About half Nash’s life has been in prison. But where the fictional Hatlen died by suicide, Nash simply broke out to be sentenced to more years in, Clark said.

“If he didn’t want to be apprehended, he wouldn’t have been caught walking along the road within a couple miles of the prison,” said Clark, who also chased Nash several times during his 43-year career. “He would have stolen a car. He knew how to get out of the area. He is very adept at how to escape.”

Retired Hancock County
Sheriff Bill Clark

Deputies chased Nash after one burglary through two feet of snow. They were in winter gear. Nash was in his socks and camped in a homemade shelter. Still, it took most of the night to find him, Clark said.

Clark and Fitch might agree on what they suspect motivated Nash to escape, but they have slightly different takes on Nash as a person.

“What struck me most about him is that this was a true career criminal. This man had absolutely no moral values,” Clark said. “It did surprise me that he would be doing time for murder.

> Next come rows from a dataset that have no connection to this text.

One subsystem of Path2Models BMID000000142377, a genome-scale metabolic model of Encephalitozoon intestinalis (strain ATCC 50506): 3 reactions and 2 genes.
The model assigns no subsystems; reactions are grouped by the KEGG pathway of their KEGG reaction. Arrows are two-way because the pipeline did not curate directions.

1. Hydrogen selenide:NADP+ oxidoreductase, EC 1.8.1.2, 1.8.1.9
   2 H(+) + 3 H2O + 3 NADP(+) + hydrogen selenide <=> 5 H(+) + selenous acid + 3 NADPH  (intracellular)
   Genes: Eint_020890

2. Selenomethionine:tRNAMet ligase (AMP-forming), EC 6.1.1.10
   diphosphate(3-) + AMP + Sem-tRNA(Met) <=> L-selenomethionine + ATP + tRNA(Met)  (intracellular)
   Genes: Eint_110760

3. methaneselenol:NADP+ oxidoreductase, EC 1.8.1.9
   2 H2O + 2 NADP(+) + methylselenol <=> 2 H(+) + Methylselenic acid + 2 NADPH  (intracellular)
   Genes: Eint_020890

Subsystem: Selenocompound metabolism
GMP biosynthesis via salvage pathway in Pseudoprimorskyibacter insulae

Class: Purine metabolism. Proteins placed by automatic annotation (unreviewed entries).

Sub-pathway: GMP from guanine
Step 1 of 1: hypoxanthine phosphoribosyltransferase (EC 2.4.2.8); xanthine phosphoribosyltransferase (EC 2.4.2.22). Genes: gpt (PRI8871_01928, A0A2R8AVS4)
  IMP + diphosphate = hypoxanthine + 5-phospho-alpha-D-ribose 1-diphosphate [RHEA:17973]
  GMP + diphosphate = guanine + 5-phospho-alpha-D-ribose 1-diphosphate [RHEA:25424]
  XMP + diphosphate = xanthine + 5-phospho-alpha-D-ribose 1-diphosphate [RHEA:10800]
Organism: Rubrimonas cliftonensis. Proteins placed by automatic annotation (unreviewed entries).

Sub-pathway: GMP from guanine
Step 1 of 1: hypoxanthine phosphoribosyltransferase (EC 2.4.2.8); xanthine phosphoribosyltransferase (EC 2.4.2.22). Genes: gpt (SAMN05444370_110124, A0A1H4DNM8)
  GMP + diphosphate = guanine + 5-phospho-alpha-D-ribose 1-diphosphate [RHEA:25424]
  IMP + diphosphate = hypoxanthine + 5-phospho-alpha-D-ribose 1-diphosphate [RHEA:17973]
  XMP + diphosphate = xanthine + 5-phospho-alpha-D-ribose 1-diphosphate [RHEA:10800]

Pathway: GMP biosynthesis via salvage pathway (purine metabolism) in Rubrimonas cliftonensis.
GMP biosynthesis via salvage pathway in Fructilactobacillus sanfranciscensis TMW 1.1304

Class: Purine metabolism. Proteins placed by automatic annotation (unreviewed entries).

Sub-pathway: GMP from guanine
Step 1 of 1: hypoxanthine phosphoribosyltransferase (EC 2.4.2.8). Genes: LSA_04300 (G2KUY9)
  GMP + diphosphate = guanine + 5-phospho-alpha-D-ribose 1-diphosphate [RHEA:25424]
  IMP + diphosphate = hypoxanthine + 5-phospho-alpha-D-ribose 1-diphosphate [RHEA:17973]
One subsystem of AGORA2 Blautia obeum ATCC 29174, a genome-scale metabolic model of Blautia obeum ATCC 29174, version 2.01: 5 reactions and 7 genes.

1. a-galactosidase (stachyose), EC 3.2.1.22
   Water + Stachyose <-> D-Galactose + Raffinose  (cytosol)
   Genes: g.1354.peg.1240 or g.1354.peg.259

2. Raffinose galactohydrolase, EC 3.2.1.22
   Water + Raffinose -> D-Galactose + Sucrose  (cytosol)
   Genes: g.1354.peg.1240 or g.1354.peg.259

3. sucrose hydrolyzing enzyme, EC 3.2.1.26
   Water + Sucrose -> D-Fructose + D-glucose  (cytosol)
   Genes: g.1354.peg.1974 or g.1354.peg.2950

4. raffinose hydrolyzing enzyme, EC 3.2.1.26
   Water + Raffinose -> D-Fructose + Melibiose  (cytosol)
   Genes: g.1354.peg.1224 or g.1354.peg.3542 or g.1354.peg.2134

5. a-galactosidase (melibiose), EC 3.2.1.22
   Water + Melibiose -> D-Galactose + D-glucose  (cytosol)
   Genes: g.1354.peg.259 or g.1354.peg.1240

Subsystem: Plant polysaccharide degradation
# Pyruvate metabolism - Thermocrinis albus
KEGG pathway tal00620
Organism: Thermocrinis albus (Prokaryotes > Bacteria > Aquificota > Thermocrinis)
Class: Metabolism > Carbohydrate metabolism

Reactions:
Pyruvate <=> Acetyl-CoA. 2 Reduced ferredoxin + Acetyl-CoA + CO2 + 2 H+ <=> 2 Oxidized ferredoxin + Pyruvate + CoA (R01196, EC 1.2.7.1, 1.2.7.11). Catalysed by pyruvate ferredoxin oxidoreductase alpha subunit: Thal_0663, Thal_0793; pyruvate ferredoxin oxidoreductase beta subunit: Thal_0662, Thal_0792; pyruvate ferredoxin oxidoreductase delta subunit: Thal_0660; pyruvate ferredoxin oxidoreductase gamma subunit: Thal_0661, Thal_0791; 2-oxoglutarate/2-oxoacid ferredoxin oxidoreductase subunit alpha: Thal_0665; 2-oxoglutarate/2-oxoacid ferredoxin oxidoreductase subunit beta: Thal_0666.
Enzyme N6-(dihydrolipoyl)lysine <=> Enzyme N6-(lipoyl)lysine. Enzyme N6-(dihydrolipoyl)lysine + NAD+ <=> Enzyme N6-(lipoyl)lysine + NADH + H+ (R07618, EC 1.8.1.4). Catalysed by dihydrolipoyl dehydrogenase: Thal_1190.
Oxaloacetate <=> (S)-Malate. (S)-Malate + NAD+ <=> Oxaloacetate + NADH + H+ (R00342, EC 1.1.1.37). Catalysed by malate dehydrogenase: Thal_0684.
Pyruvate <=> Phosphoenolpyruvate. ATP + Pyruvate + H2O <=> AMP + Phosphoenolpyruvate + Orthophosphate (R00199, EC 2.7.9.2). Catalysed by pyruvate, water dikinase: Thal_0049.
Acetyl phosphate => Acetate. Acetyl phosphate + H2O <=> Acetate + Orthophosphate (R00317, EC 3.6.1.7). Catalysed by acylphosphatase: Thal_0445.
Acetate <=> Acetyl adenylate. ATP + Acetate <=> Diphosphate + Acetyl adenylate (R00316, EC 6.2.1.1). Catalysed by acetyl-CoA synthetase: Thal_0782.
Acetyl adenylate <=> Acetyl-CoA. Acetyl adenylate + CoA <=> AMP + Acetyl-CoA (R00236, EC 6.2.1.1). Catalysed by acetyl-CoA synthetase: Thal_0782.
Acetyl-CoA => (R)-2-Hydroxybutane-1,2,4-tricarboxylate. Acetyl-CoA + H2O + 2-Oxoglutarate <=> (R)-2-Hydroxybutane-1,2,4-tricarboxylate + CoA (R00271, EC 2.3.3.14). Catalysed by homocitrate synthase NifV: Thal_0418.
Pyruvate => Oxaloacetate. ATP + Pyruvate + HCO3- <=> ADP + Orthophosphate + Oxaloacetate (R00344, EC 6.4.1.1). Catalysed by pyruvate carboxylase subunit A: Thal_0937; pyruvate carboxylase subunit B: Thal_1305.
Acetyl-CoA => Malonyl-CoA. ATP + Acetyl-CoA + HCO3- <=> ADP + Orthophosphate + Malonyl-CoA (R00742, EC 6.4.1.2). Catalysed by acetyl-CoA carboxylase, biotin carboxylase subunit: Thal_0790; acetyl-CoA carboxylase carboxyl transferase subunit alpha: Thal_0345; acetyl-CoA carboxylase carboxyl transferase subunit beta: Thal_1525; acetyl-CoA carboxylase biotin carboxyl carrier protein: Thal_1534.
Acetyl-CoA => alpha-Isopropylmalate. alpha-Isopropylmalate + CoA <=> Acetyl-CoA + 3-Methyl-2-oxobutanoic acid + H2O (R01213, EC 2.3.3.13). Catalysed by 2-isopropylmalate synthase: Thal_0990, Thal_1025.
(R)-Lactate <=> Pyruvate. (R)-Lactate + NAD+ <=> Pyruvate + NADH + H+ (R00704, EC 1.1.1.28). Catalysed by D-lactate dehydrogenase: Thal_0210.
(S)-Malate <=> Fumarate. (S)-Malate <=> Fumarate + H2O (R01082, EC 4.2.1.2). Catalysed by fumarate hydratase subunit alpha: Thal_0683; fumarate hydratase subunit beta: Thal_1095.
(R)-S-Lactoylglutathione => (R)-Lactate. (R)-S-Lactoylglutathione + H2O <=> Glutathione + (R)-Lactate (R01736, EC 3.1.2.6). Catalysed by hydroxyacylglutathione hydrolase: Thal_1220.

Modules complete in this genome:
Pyruvate oxidation, pyruvate => acetyl-CoA (M00307)
Reaction sequence 1
(1) Acetyl-[acyl-carrier protein] + Malonyl-[acyl-carrier protein] => Acetoacetyl-[acp]. Acetyl-[acyl-carrier protein] + Malonyl-[acyl-carrier protein] <=> Acetoacetyl-[acp] + CO2 + Acyl-carrier protein (R04355, EC 2.3.1.179, 2.3.1.41). Catalysed by 3-oxoacyl-[acyl-carrier-protein] synthase I: fabB (KDH10_001475); 3-oxoacyl-[acyl-carrier-protein] synthase II: KDH10_002696.
(2) Acetoacetyl-[acp] <=> (3R)-3-Hydroxybutanoyl-[acyl-carrier protein]. (3R)-3-Hydroxybutanoyl-[acyl-carrier protein] + NADP+ <=> Acetoacetyl-[acp] + NADPH + H+ (R04533, EC 1.1.1.100). Catalysed by 3-oxoacyl-[acyl-carrier protein] reductase: fabG (KDH10_000534).
(3) (3R)-3-Hydroxybutanoyl-[acyl-carrier protein] <=> But-2-enoyl-[acyl-carrier protein]. (3R)-3-Hydroxybutanoyl-[acyl-carrier protein] <=> But-2-enoyl-[acyl-carrier protein] + H2O (R04428, EC 4.2.1.59). Catalysed by 3-hydroxyacyl-[acyl-carrier protein] dehydratase / trans-2-decenoyl-[acyl-carrier protein] isomerase: fabA (KDH10_000278); 3-hydroxyacyl-[acyl-carrier-protein] dehydratase: fabZ (KDH10_001637).
(4) But-2-enoyl-[acyl-carrier protein] <=> Butyryl-[acp]. Butyryl-[acp] + NAD+ <=> But-2-enoyl-[acyl-carrier protein] + NADH + H+ (R04429, EC 1.3.1.9). Catalysed by enoyl-[acyl-carrier protein] reductase / trans-2-enoyl-CoA reductase (NAD+): KDH10_000370.
(5) Butyryl-[acp] + Malonyl-[acyl-carrier protein] => 3-Oxohexanoyl-[acp]. Butyryl-[acp] + Malonyl-[acyl-carrier protein] <=> 3-Oxohexanoyl-[acp] + CO2 + Acyl-carrier protein (R04952, EC 2.3.1.179, 2.3.1.41). Catalysed by 3-oxoacyl-[acyl-carrier-protein] synthase I: fabB; 3-oxoacyl-[acyl-carrier-protein] synthase II: KDH10_002696.
(6) 3-Oxohexanoyl-[acp] <=> (3R)-3-Hydroxyhexanoyl-[acyl-carrier protein]. (3R)-3-Hydroxyhexanoyl-[acyl-carrier protein] + NADP+ <=> 3-Oxohexanoyl-[acp] + NADPH + H+ (R04953, EC 1.1.1.100). Catalysed by 3-oxoacyl-[acyl-carrier protein] reductase: fabG.
(7) (3R)-3-Hydroxyhexanoyl-[acyl-carrier protein] <=> trans-Hex-2-enoyl-[acp]. (3R)-3-Hydroxyhexanoyl-[acyl-carrier protein] <=> trans-Hex-2-enoyl-[acp] + H2O (R04954, EC 4.2.1.59). Catalysed by 3-hydroxyacyl-[acyl-carrier protein] dehydratase / trans-2-decenoyl-[acyl-carrier protein] isomerase: fabA; 3-hydroxyacyl-[acyl-carrier-protein] dehydratase: fabZ.
(8) trans-Hex-2-enoyl-[acp] <=> Hexanoyl-[acp]. Hexanoyl-[acp] + NAD+ <=> trans-Hex-2-enoyl-[acp] + NADH + H+ (R04955, EC 1.3.1.9). Catalysed by enoyl-[acyl-carrier protein] reductase / trans-2-enoyl-CoA reductase (NAD+): KDH10_000370.
(9) Hexanoyl-[acp] + Malonyl-[acyl-carrier protein] => 3-Oxooctanoyl-[acp]. Hexanoyl-[acp] + Malonyl-[acyl-carrier protein] <=> 3-Oxooctanoyl-[acp] + CO2 + Acyl-carrier protein (R04957, EC 2.3.1.179, 2.3.1.41). Catalysed by 3-oxoacyl-[acyl-carrier-protein] synthase I: fabB; 3-oxoacyl-[acyl-carrier-protein] synthase II: KDH10_002696.
(10) 3-Oxooctanoyl-[acp] <=> (3R)-3-Hydroxyoctanoyl-[acyl-carrier protein]. (3R)-3-Hydroxyoctanoyl-[acyl-carrier protein] + NADP+ <=> 3-Oxooctanoyl-[acp] + NADPH + H+ (R04536, EC 1.1.1.100). Catalysed by 3-oxoacyl-[acyl-carrier protein] reductase: fabG.
(11) (3R)-3-Hydroxyoctanoyl-[acyl-carrier protein] <=> trans-Oct-2-enoyl-[acp]. (3R)-3-Hydroxyoctanoyl-[acyl-carrier protein] <=> trans-Oct-2-enoyl-[acp] + H2O (R04537, EC 4.2.1.59). Catalysed by 3-hydroxyacyl-[acyl-carrier protein] dehydratase / trans-2-decenoyl-[acyl-carrier protein] isomerase: fabA; 3-hydroxyacyl-[acyl-carrier-protein] dehydratase: fabZ.
(12) trans-Oct-2-enoyl-[acp] <=> Octanoyl-[acp]. Octanoyl-[acp] + NAD+ <=> trans-Oct-2-enoyl-[acp] + NADH + H+ (R04958, EC 1.3.1.9). Catalysed by enoyl-[acyl-carrier protein] reductase / trans-2-enoyl-CoA reductase (NAD+): KDH10_000370.
(13) Octanoyl-[acp] + Malonyl-[acyl-carrier protein] => 3-Oxodecanoyl-[acp]. Octanoyl-[acp] + Malonyl-[acyl-carrier protein] <=> 3-Oxodecanoyl-[acp] + CO2 + Acyl-carrier protein (R04960, EC 2.3.1.179, 2.3.1.41). Catalysed by 3-oxoacyl-[acyl-carrier-protein] synthase I: fabB; 3-oxoacyl-[acyl-carrier-protein] synthase II: KDH10_002696.
(14) 3-Oxodecanoyl-[acp] <=> (3R)-3-Hydroxydecanoyl-[acyl-carrier protein]. (3R)-3-Hydroxydecanoyl-[acyl-carrier protein] + NADP+ <=> 3-Oxodecanoyl-[acp] + NADPH (R04534, EC 1.1.1.100). Catalysed by 3-oxoacyl-[acyl-carrier protein] reductase: fabG.
(15) (3R)-3-Hydroxydecanoyl-[acyl-carrier protein] <=> trans-Dec-2-enoyl-[acp]. (3R)-3-Hydroxydecanoyl-[acyl-carrier protein] <=> trans-Dec-2-enoyl-[acp] + H2O (R04535, EC 4.2.1.59). Catalysed by 3-hydroxyacyl-[acyl-carrier protein] dehydratase / trans-2-decenoyl-[acyl-carrier protein] isomerase: fabA; 3-hydroxyacyl-[acyl-carrier-protein] dehydratase: fabZ.
(16) trans-Dec-2-enoyl-[acp] <=> Decanoyl-[acp]. Decanoyl-[acp] + NAD+ <=> trans-Dec-2-enoyl-[acp] + NADH + H+ (R04961, EC 1.3.1.9). Catalysed by enoyl-[acyl-carrier protein] reductase / trans-2-enoyl-CoA reductase (NAD+): KDH10_000370.
(17) Decanoyl-[acp] + Malonyl-[acyl-carrier protein] => 3-Oxododecanoyl-[acp]. Decanoyl-[acp] + Malonyl-[acyl-carrier protein] <=> 3-Oxododecanoyl-[acp] + CO2 + Acyl-carrier protein (R04963, EC 2.3.1.179, 2.3.1.41). Catalysed by 3-oxoacyl-[acyl-carrier-protein] synthase I: fabB; 3-oxoacyl-[acyl-carrier-protein] synthase II: KDH10_002696.
(18) 3-Oxododecanoyl-[acp] <=> (3R)-3-Hydroxydodecanoyl-[acyl-carrier protein]. (3R)-3-Hydroxydodecanoyl-[acyl-carrier protein] + NADP+ <=> 3-Oxododecanoyl-[acp] + NADPH + H+ (R04964, EC 1.1.1.100). Catalysed by 3-oxoacyl-[acyl-carrier protein] reductase: fabG.
(19) (3R)-3-Hydroxydodecanoyl-[acyl-carrier protein] <=> trans-Dodec-2-enoyl-[acp]. (3R)-3-Hydroxydodecanoyl-[acyl-carrier protein] <=> trans-Dodec-2-enoyl-[acp] + H2O (R04965, EC 4.2.1.59). Catalysed by 3-hydroxyacyl-[acyl-carrier protein] dehydratase / trans-2-decenoyl-[acyl-carrier protein] isomerase: fabA; 3-hydroxyacyl-[acyl-carrier-protein] dehydratase: fabZ.
(20) trans-Dodec-2-enoyl-[acp] <=> Dodecanoyl-[acyl-carrier protein]. Dodecanoyl-[acyl-carrier protein] + NAD+ <=> trans-Dodec-2-enoyl-[acp] + NADH + H+ (R04724, EC 1.3.1.9). Catalysed by enoyl-[acyl-carrier protein] reductase / trans-2-enoyl-CoA reductase (NAD+): KDH10_000370.
(21) Dodecanoyl-[acyl-carrier protein] + Malonyl-[acyl-carrier protein] => 3-Oxotetradecanoyl-[acp]. Dodecanoyl-[acyl-carrier protein] + Malonyl-[acyl-carrier protein] <=> 3-Oxotetradecanoyl-[acp] + CO2 + Acyl-carrier protein (R04726, EC 2.3.1.179, 2.3.1.41). Catalysed by 3-oxoacyl-[acyl-carrier-protein] synthase I: fabB; 3-oxoacyl-[acyl-carrier-protein] synthase II: KDH10_002696.
(22) 3-Oxotetradecanoyl-[acp] <=> (3R)-3-Hydroxytetradecanoyl-[acyl-carrier protein]. (3R)-3-Hydroxytetradecanoyl-[acyl-carrier protein] + NADP+ <=> 3-Oxotetradecanoyl-[acp] + NADPH + H+ (R04566, EC 1.1.1.100). Catalysed by 3-oxoacyl-[acyl-carrier protein] reductase: fabG.
(23) (3R)-3-Hydroxytetradecanoyl-[acyl-carrier protein] <=> trans-Tetradec-2-enoyl-[acp]. (3R)-3-Hydroxytetradecanoyl-[acyl-carrier protein] <=> trans-Tetradec-2-enoyl-[acp] + H2O (R04568, EC 4.2.1.59). Catalysed by 3-hydroxyacyl-[acyl-carrier protein] dehydratase / trans-2-decenoyl-[acyl-carrier protein] isomerase: fabA; 3-hydroxyacyl-[acyl-carrier-protein] dehydratase: fabZ.
(24) trans-Tetradec-2-enoyl-[acp] <=> Tetradecanoyl-[acp]. Tetradecanoyl-[acp] + NAD+ <=> trans-Tetradec-2-enoyl-[acp] + NADH + H+ (R04966, EC 1.3.1.9). Catalysed by enoyl-[acyl-carrier protein] reductase / trans-2-enoyl-CoA reductase (NAD+): KDH10_000370.
(25) Tetradecanoyl-[acp] + Malonyl-[acyl-carrier protein] => 3-Oxohexadecanoyl-[acp]. Tetradecanoyl-[acp] + Malonyl-[acyl-carrier protein] <=> 3-Oxohexadecanoyl-[acp] + CO2 + Acyl-carrier protein (R04968, EC 2.3.1.179, 2.3.1.41). Catalysed by 3-oxoacyl-[acyl-carrier-protein] synthase I: fabB; 3-oxoacyl-[acyl-carrier-protein] synthase II: KDH10_002696.
(26) 3-Oxohexadecanoyl-[acp] <=> (3R)-3-Hydroxypalmitoyl-[acyl-carrier protein]. (3R)-3-Hydroxypalmitoyl-[acyl-carrier protein] + NADP+ <=> 3-Oxohexadecanoyl-[acp] + NADPH + H+ (R04543, EC 1.1.1.100). Catalysed by 3-oxoacyl-[acyl-carrier protein] reductase: fabG.
(27) (3R)-3-Hydroxypalmitoyl-[acyl-carrier protein] <=> trans-Hexadec-2-enoyl-[acp]. (3R)-3-Hydroxypalmitoyl-[acyl-carrier protein] <=> trans-Hexadec-2-enoyl-[acp] + H2O (R04544, EC 4.2.1.59). Catalysed by 3-hydroxyacyl-[acyl-carrier protein] dehydratase / trans-2-decenoyl-[acyl-carrier protein] isomerase: fabA; 3-hydroxyacyl-[acyl-carrier-protein] dehydratase: fabZ.
(28) trans-Hexadec-2-enoyl-[acp] <=> Hexadecanoyl-[acp]. Hexadecanoyl-[acp] + NAD+ <=> trans-Hexadec-2-enoyl-[acp] + NADH + H+ (R04969, EC 1.3.1.9). Catalysed by enoyl-[acyl-carrier protein] reductase / trans-2-enoyl-CoA reductase (NAD+): KDH10_000370.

I was a little surprised because he was a career burglar, a thief, and he worked harder to steal something than he did on an honest job.”

Nash, Fitch said, could be affable enough to someone he knew, but a menace to those he preyed upon. Fitch blames Nash’s troubles on a broken family. Clark sees Nash as having chosen to be what he is.

“He didn’t sour. He was a rotten kid. He was a rotten adult,” Clark said.

But both agree that Nash is dangerous and should stay in prison.

“That is a conscious decision he is making to determine how the balance of his life is going to play out,” Clark said. “It is no longer punishment. You are providing him his nursing home. You might as well do that. If you give him 10 years, he will do this again. If that is his intent, to stay in prison for the rest of his life, you might as well do it.”

Fitch and Clark admit that they, too, might be set in their ways.

Fitch is a son of the late Merritt Fitch, Hancock County’s sheriff from 1955 to 1975. He spent the first 18 years of his life living in what is now the Ellsworth Historical Society. It was once the county’s home for its sheriffs, and it had jail cells in the rear of the building.

He has a son, Erik Fitch, who works as a Hancock County dispatcher, and a son named Ernie, who is a police officer in Bucksport. Clark is a member of the Hancock County Board of Commissioners.

When he heard of Nash’s escape, Clark asked Fitch if he wanted to go out looking for Nash. Both laughed.

“I’d love to apprehend him one more time,” Clark said. “Oh, I don’t know. It’s what retirees talk about. That’s what we did best. That would have been kind of neat to do.”

“I imagined going down the road and seeing him and pulling over,” Clark added. “I wonder what he would have done if we had done that? He probably would have gotten in.”